Клим Иванович Самгин усмехнулся.
— После я встречал людей таких и у нас, на Руси, узнать их — просто: они про себя совсем не говорят, а только о судьбе рабочего народа.
— Иные картошку больше хлеба уважают…
— У них такая думка, чтоб всемирный народ, крестьянство и рабочие, взяли всю власть в свое руки. Все люди: французы, немцы, финлянцы…
— Это выдумка детская…
— Погоди, Семен Павлыч.
— Ну, — чего там годить? Даже — досадно. У каждой нации есть царь, король, своя земля, отечество… Ты в солдатах служил? присягу знаешь? А я — служил. С японцами воевать ездил, — опоздал, на мое счастье, воевать-то. Вот кабы все люди евреи были, у кого нет земли-отечества, тогда — другое дело. Люди, милый человек, по земле ходят, она их за ноги держит, от своей земли не уйдешь.
— Это — верно, — угрюмо сказал кто-то.
— Она и не твоя, не моя, а все-таки мы с тобой в ней — картошка…

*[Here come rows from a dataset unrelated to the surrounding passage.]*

Glutathione metabolism in Homo sapiens
Subsystem of m1GEM (ssbio/Alveolar-Macrophage), a genome-scale metabolic model of Homo sapiens. It holds 17 reactions and 24 genes.

- formylglutathione + H+ + NADH <-> hydroxymethylglutathione + NAD+ in the cytosol. S-(hydroxymethyl)glutathione dehydrogenase (EC 1.1.1.284), encoded by ADH5. PMID 18288723.
- formylglutathione + H2O -> formate + GSH + H+ in the cytosol. S-Formylglutathione hydrolase (EC 3.1.2.12), encoded by ESD. PMID 18288723.
- 2 GSH + H2O2 -> GSSG + 2 H2O in the cytosol. glutathione:hydrogen-peroxide oxidoreductase (EC 1.11.1.9, 1.11.1.15), encoded by GPX7 or PRDX1 or PRDX6 or PRDX3 or GPX4 or PRDX2 or GPX2 or GPX3 or GPX5 or GPX1. PMID 12427732, 2229017, 25178, 28781, 4209402, 6882790, 7437054.
- GSSG + H+ + NADH -> 2 GSH + NAD+ in the cytosol. glutathione:NAD+ oxidoreductase (EC 1.8.1.7), encoded by GSR. PMID 10781871, 12821209, 237878, 31912, 4380255, 8981046, 9621574.
- GSH + H2O -> cys-gly + glutamate in the cytosol. glutathione gamma-glutamylaminopeptidase (EC 2.3.2.2, 3.4.11.4), encoded by GGT5 or GGTLC2. PMID 1968061, 3511062.
- cys-gly + H2O -> cysteine + glycine in the cytosol. L-cysteinylglycine dipeptidase (EC 3.4.11.1, 3.4.11.2), encoded by LAP3 or NPEPPS or ANPEP. PMID 16189153, 9751082.
- ATP + cysteine + glutamate -> ADP + gamma-glutamyl-cysteine + H+ + Pi in the cytosol. L-glutamate:L-cysteine gamma-ligase (ADP-forming) (EC 6.3.2.2), encoded by GCLC and GCLM. PMID 10218110, 10978506.
- ATP + gamma-glutamyl-cysteine + glycine -> ADP + GSH + H+ + Pi in the cytosol. gamma-L-glutamyl-L-cysteine:glycine ligase (ADP-forming) (EC 6.3.2.3), encoded by GSS. PMID 10978506, 11080313, 2888673.
- alanine [cytosol] + GSH [cytosol] -> (5-L-glutamyl)-L-amino acid [extracellular] + cys-gly [extracellular]. MAR08769 (EC 2.3.2.2), encoded by GGT5 or GGTLC2 or GGTLC1.
- (5-L-glutamyl)-L-amino acid [extracellular] -> 5-oxoproline [cytosol] + alanine [cytosol]. MAR08770 (EC 2.3.2.4), encoded by GGCT.
- 5-oxoproline + ATP + 2 H2O -> ADP + glutamate + H+ + Pi in the cytosol. 5-oxo-L-proline amidohydrolase (ATP-hydrolysing) (EC 3.5.2.9), encoded by OPLAH. PMID 10078874, 9516961.
- cys-gly + H2O -> cysteine + glycine in the extracellular. L-cysteinylglycine dipeptidase (EC 3.4.11.1, 3.4.11.2), encoded by LAP3 or NPEPPS or ANPEP. PMID 16189153, 9751082.
- gamma-glutamyl-cysteine -> 5-oxoproline + cysteine in the cytosol. gamma-L-glutamyl-L-cysteine gamma-glutamyl cyclotransferase (5-oxoproline-forming) (EC 2.3.2.4), encoded by GGCT. PMID 6137189.
- 2 GSH + H2O2 -> GSSG + 2 H2O in the extracellular. glutathione:hydrogen-peroxide oxidoreductase (EC 1.11.1.9, 1.11.1.15), encoded by GPX7 or PRDX1 or PRDX6 or PRDX3 or GPX4 or PRDX2 or GPX2 or GPX3 or GPX5 or GPX1. PMID 12427732, 2229017, 25178, 28781, 4209402, 6882790, 7437054.
- GSH + H2O -> cys-gly + glutamate in the extracellular. glutathione gamma-glutamylaminopeptidase (EC 2.3.2.2, 3.4.11.4), encoded by GGT5 or GGTLC2. PMID 1968061, 3511062.
- GSSG + H+ + NADH -> 2 GSH + NAD+ in the mitochondria. glutathione:NAD+ oxidoreductase (EC 1.8.1.7), encoded by GSR. PMID 10781871, 12821209, 237878, 31912, 4380255, 8981046, 9621574.
- 2 GSH + H2O2 -> GSSG + 2 H2O in the mitochondria. glutathione:hydrogen-peroxide oxidoreductase (EC 1.11.1.9, 1.11.1.15), encoded by GPX7 or PRDX1 or PRDX6 or PRDX3 or GPX4 or PRDX2 or GPX2 or GPX3 or GPX5 or GPX1. PMID 12427732, 2229017, 25178, 28781, 4209402, 6882790, 7437054.

Genes: GSR, OPLAH, ADH5, ESD, GPX7, PRDX1, PRDX6, PRDX3, GPX4, PRDX2, GPX2, GPX3, GPX5, GPX1, GGT5, GGTLC2, GCLC, GCLM, GSS, LAP3, NPEPPS, ANPEP, GGCT, GGTLC1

«Какой умный», — снова и одобрительно подумал Самгин, засыпая, и последние слова, которые слышал он, — слова Осипа:
— Какое же это отечество, если это — каторга тебе? Спал Клим Иванович крепко и долго, проснулся бодрым, разбудил его Осип:
— Пора на вокзал. Вот я снежку припас вам, — умойтесь. И чаек готов. Я тоже с вами еду, у меня там дельце есть.
— Отлично, — сказал Самгин, потирая плечи и бока, намятые жестким ложем.
До Риги ехали в разных вагонах, а в Риге Самгин сделал внушительный доклад Кормилицыну, настращал его возможностью и даже неизбежностью разных скандалов, несчастий, убедил немедленно отправить беженцев на Орел, сдал на руки ему Осипа и в тот же вечер выехал в Петроград, припоминая и взвешивая все, что дала ему эта поездка.
Из людей, которых он видел в эти дни, особенно выделялась монументальная фигура красавца Фроленкова. Приятно было вспоминать его ловкие, уверенные движения, на каждое из них человек этот тратил силы именно столько, сколько оно требовало. Многозначительно было пренебрежение, <с которым> Фроленков говорил о кузнецах, слушал дерзости Ловцова.